Le Code minier de 2003 a été révisé en 2008 et avait fixé comme préambule, l’intention d’attirer les investisseurs. Il y a énormément d’entreprises qui ont frappé à la porte du Sénégal. Tout cela est dû à l’attractivité du Code minier. L’autre aspect, c’est que l’exploitation tient compte de l’intérêt national. C’est tout le sens qui sera  donné au nouveau Code. Sur ce point, nous devons féliciter les autorités. Ce Code insiste sur des questions d’intérêt national qui ont pour nom : respect des droits humains, la protection de l’environnement, la transparence. Nous pensons que ce sont des  aspects essentiels.

Les récentes découvertes de gaz et de pétrole dans les eaux sénégalaises doivent aiguiser des appétits. Que préconisez-vous pour éviter tout conflit ? 
Nous devons nous réjouir de ces découvertes qui sont extrêmement importantes. Le Sénégal a fait de l’exploitation de ses matières naturelles minières un pilier essentiel dans le Programme Sénégal émergent (Pse). Tout dépendra des conditions d’exploitation. Il faudrait que celles-ci tiennent compte des réalités nationales en termes d’intérêt. Si le pari des conditions d’exploitation est réglé, ce sera bénéfique pour le pays.

Le milieu des mines est connu pour être conflictuel. Est-ce à dire, pour autant, il est corruptogène ?
Oui ! L’expérience des autres pays l’a démontré. Dès que l’exploitation commence, il n’y a plus la paix. Mais au Sénégal, nous avons eu la possibilité d’anticiper sur certains évènements. La société civile s’est beaucoup inspirée des réalités des autres pays. Le gouvernement du Sénégal fait du ‘’benchmarking’’ dans les autres pays pour un meilleur mécanisme des exploitations de nos ressources. Je salue l’esprit d’ouverture du gouvernement du Sénégal et la création des corps de contrôle comme l’Ofnac. Le Code minier en chantier a pris des dispositions importantes par rapport au suivi et à l’évaluation des actions de ces sociétés.
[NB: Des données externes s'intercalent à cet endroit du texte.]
trigonelline
Homo sapiens, Comparative Toxicogenomics Database, MeSH C009560

Trigonelline results in decreased phosphorylation of protein:
- EGFR, MAPK1, MAPK3, NFE2L2 (PMID 33148531)

Trigonelline results in decreased expression of mRNA:
- HMOX1, NQO1 (PMID 33148531)

Trigonelline results in decreased expression of protein:
- HMOX1, NQO1 (PMID 33148531)

Interactions in context:
- ATG7 protein affects the reaction [trigonelline inhibits the reaction [Palmitic Acid results in increased expression of PPARG protein]] (PMID 30208301)
- ATG7 protein affects the reaction [trigonelline inhibits the reaction [Palmitic Acid results in increased expression of SREBF1 protein]] (PMID 30208301)
- trigonelline inhibits the reaction [Palmitic Acid results in decreased expression of ATG7 protein] (PMID 30208301)
- [trigonelline co-treated with Cisplatin] results in increased expression of BAX protein (PMID 33148531)
- [trigonelline co-treated with Etoposide] results in increased expression of BAX protein (PMID 33148531)
- [trigonelline co-treated with Cisplatin] results in decreased expression of BCL2 protein (PMID 33148531)
- [trigonelline co-treated with Etoposide] results in decreased expression of BCL2 protein (PMID 33148531)
- trigonelline inhibits the reaction [Palmitic Acid results in decreased expression of BECN1 protein] (PMID 30208301)
- [trigonelline co-treated with Cisplatin] results in increased cleavage of CASP3 protein (PMID 33148531)
- [trigonelline co-treated with Etoposide] results in increased cleavage of CASP3 protein (PMID 33148531)
- [trigonelline co-treated with ferric citrate] results in increased expression of DDIT3 mRNA (PMID 29959986)
- trigonelline inhibits the reaction [EGF protein results in increased phosphorylation of EGFR protein] (PMID 33148531)
- trigonelline inhibits the reaction [EGF protein results in increased phosphorylation of MAPK1 protein] (PMID 33148531)
- trigonelline inhibits the reaction [EGF protein results in increased phosphorylation of MAPK3 protein] (PMID 33148531)
- trigonelline inhibits the reaction [EGF protein results in increased phosphorylation of NFE2L2 protein] (PMID 33148531)
- [trigonelline co-treated with ferric citrate] results in increased expression of FTH1 mRNA (PMID 29959986)
- [trigonelline co-treated with ferric citrate] results in increased expression of FTL mRNA (PMID 29959986)
- trigonelline inhibits the reaction [Pyocyanine results in increased expression of GCLC mRNA] (PMID 24015256)
- trigonelline inhibits the reaction [iodixanol results in increased secretion of HEXB protein] (PMID 34774977)
- [trigonelline co-treated with ferric citrate] results in decreased expression of KEAP1 mRNA (PMID 29959986)
- trigonelline inhibits the reaction [ferric citrate affects the localization of NFE2L2 protein] (PMID 29959986)
- trigonelline inhibits the reaction [NFE2L2 protein results in decreased susceptibility to Cisplatin] (PMID 33148531)
- trigonelline inhibits the reaction [NFE2L2 protein results in decreased susceptibility to Etoposide] (PMID 33148531)
- trigonelline inhibits the reaction [Pyocyanine results in increased expression of and affects the localization of NFE2L2 protein] (PMID 24015256)
- trigonelline inhibits the reaction [ferric citrate results in increased expression of NQO1 protein] (PMID 29959986)
- trigonelline inhibits the reaction [Pyocyanine results in increased expression of NQO1 mRNA] (PMID 24015256)
- [trigonelline co-treated with Cisplatin] results in increased cleavage of PARP1 protein (PMID 33148531)
- [trigonelline co-treated with Etoposide] results in increased cleavage of PARP1 protein (PMID 33148531)
- trigonelline inhibits the reaction [iodixanol results in increased phosphorylation of PLCG1 protein] (PMID 34774977)
- trigonelline inhibits the reaction [Palmitic Acid results in increased expression of PPARG protein] (PMID 30208301)
- trigonelline inhibits the reaction [Palmitic Acid results in increased expression of SQSTM1 protein] (PMID 30208301)
- trigonelline inhibits the reaction [Palmitic Acid results in increased expression of SREBF1 protein] (PMID 30208301)

Effects on cell and tissue processes:
- trigonelline inhibits the reaction [[iodixanol affects cellular calcium ion homeostasis] which results in increased abundance of Calcium], in Mast Cells, Cell Line (PMID 34774977)
- trigonelline inhibits the reaction [ferric citrate results in increased detection of oxidative stress], in Kidney Tubules, Proximal, Epithelial Cells, Cell Line, Transformed, Cytosol (PMID 29959986)
- trigonelline inhibits the reaction [ferric citrate results in increased ferritin complex], in Kidney Tubules, Proximal, Epithelial Cells, Cell Line, Transformed (PMID 29959986)
- trigonelline inhibits the reaction [iodixanol results in increased histamine secretion], in Mast Cells, Cell Line (PMID 34774977)
- trigonelline inhibits the reaction [[NFE2L2 protein results in decreased susceptibility to Cisplatin] which results in increased negative regulation of apoptotic process], in Lung, Cell Line, Tumor (PMID 33148531)
- trigonelline inhibits the reaction [[NFE2L2 protein results in decreased susceptibility to Etoposide] which results in increased negative regulation of apoptotic process], in Lung, Cell Line, Tumor (PMID 33148531)
- trigonelline promotes the reaction [Cisplatin results in increased negative regulation of cell population proliferation], in Lung, Cell Line, Tumor (PMID 33148531)
- trigonelline promotes the reaction [Etoposide results in increased negative regulation of cell population proliferation], in Lung, Cell Line, Tumor (PMID 33148531)
- trigonelline results in increased negative regulation of cell population proliferation, in Lung, Cell Line, Tumor (PMID 33148531)
- trigonelline results in increased negative regulation of epidermal growth factor receptor signaling pathway, in Lung, Cell Line, Tumor (PMID 33148531)
- trigonelline results in increased negative regulation of ERK1 and ERK2 cascade, in Lung, Cell Line, Tumor (PMID 33148531)
- [trigonelline co-treated with Cisplatin] results in increased negative regulation of mitochondrial membrane potential, in Lung, Cell Line, Tumor (PMID 33148531)
- [trigonelline co-treated with Etoposide] results in increased negative regulation of mitochondrial membrane potential, in Lung, Cell Line, Tumor (PMID 33148531)
- [[trigonelline affects response to xenobiotic stimulus] affects the susceptibility to [2-tert-butylhydroquinone co-treated with leptomycin B]] which results in increased negative regulation of protein localization to nucleus, in Lung, Cell Line, Tumor (PMID 33148531)
- [[[trigonelline affects response to xenobiotic stimulus] affects the susceptibility to [2-tert-butylhydroquinone co-treated with leptomycin B]] which results in increased negative regulation of protein localization to nucleus] which affects the localization of NFE2L2 protein modified form, in Lung, Cell Line, Tumor (PMID 33148531)
- trigonelline results in increased negative regulation of protein localization to nucleus, in Lung, Cell Line, Tumor (PMID 33148531)
- [trigonelline results in increased negative regulation of protein localization to nucleus] which affects the localization of NFE2L2 protein modified form, in Lung, Cell Line, Tumor (PMID 33148531)
- [[trigonelline results in increased response to antineoplastic agent] which results in increased susceptibility to Cisplatin] which results in increased positive regulation of apoptotic process, in Lung, Cell Line, Tumor (PMID 33148531)
- [[trigonelline results in increased response to antineoplastic agent] which results in increased susceptibility to Etoposide] which results in increased positive regulation of apoptotic process, in Lung, Cell Line, Tumor (PMID 33148531)
- trigonelline inhibits the reaction [[NFE2L2 protein results in decreased susceptibility to Cisplatin] which results in increased positive regulation of mitochondrial membrane potential], in Lung, Cell Line, Tumor (PMID 33148531)
- trigonelline inhibits the reaction [[NFE2L2 protein results in decreased susceptibility to Etoposide] which results in increased positive regulation of mitochondrial membrane potential], in Lung, Cell Line, Tumor (PMID 33148531)
- trigonelline promotes the reaction [Etoposide results in increased positive regulation of reactive oxygen species biosynthetic process], in Lung, Cell Line, Tumor (PMID 33148531)
- trigonelline inhibits the reaction [Palmitic Acid affects regulation of autophagy], in Hep G2 Cells (PMID 30208301)
- trigonelline results in increased response to antineoplastic agent, in Lung, Cell Line, Tumor (PMID 33148531)
- [trigonelline results in increased response to antineoplastic agent] which results in increased susceptibility to Cisplatin, in Lung, Cell Line, Tumor (PMID 33148531)
- [trigonelline results in increased response to antineoplastic agent] which results in increased susceptibility to Etoposide, in Lung, Cell Line, Tumor (PMID 33148531)
- trigonelline affects response to xenobiotic stimulus, in Lung, Cell Line, Tumor (PMID 33148531)
- [trigonelline affects response to xenobiotic stimulus] affects the susceptibility to [2-tert-butylhydroquinone co-treated with leptomycin B], in Lung, Cell Line, Tumor (PMID 33148531)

Le Sénégal essaye d’appliquer les principes de l’Itie et cela va aider à lutter sur tout ce qui a trait à la corruption.

Que renferme la coalition «Publiez ce que vous payez (Pcqvp)/section Sénégal?
La coalition «Publiez ce que vous payez »/section Sénégal a été acceptée par le comité de pilotage mondial de « Publiez ce que vous payez » en tant que coalition en avril 2015. Elle est formée de 18 Ong et associations impliquées dans la gouvernance des industries extractives, étudiant tous les aspects de la chaîne de valeur, de la transparence des contrats, des droits de l’homme, au développement local.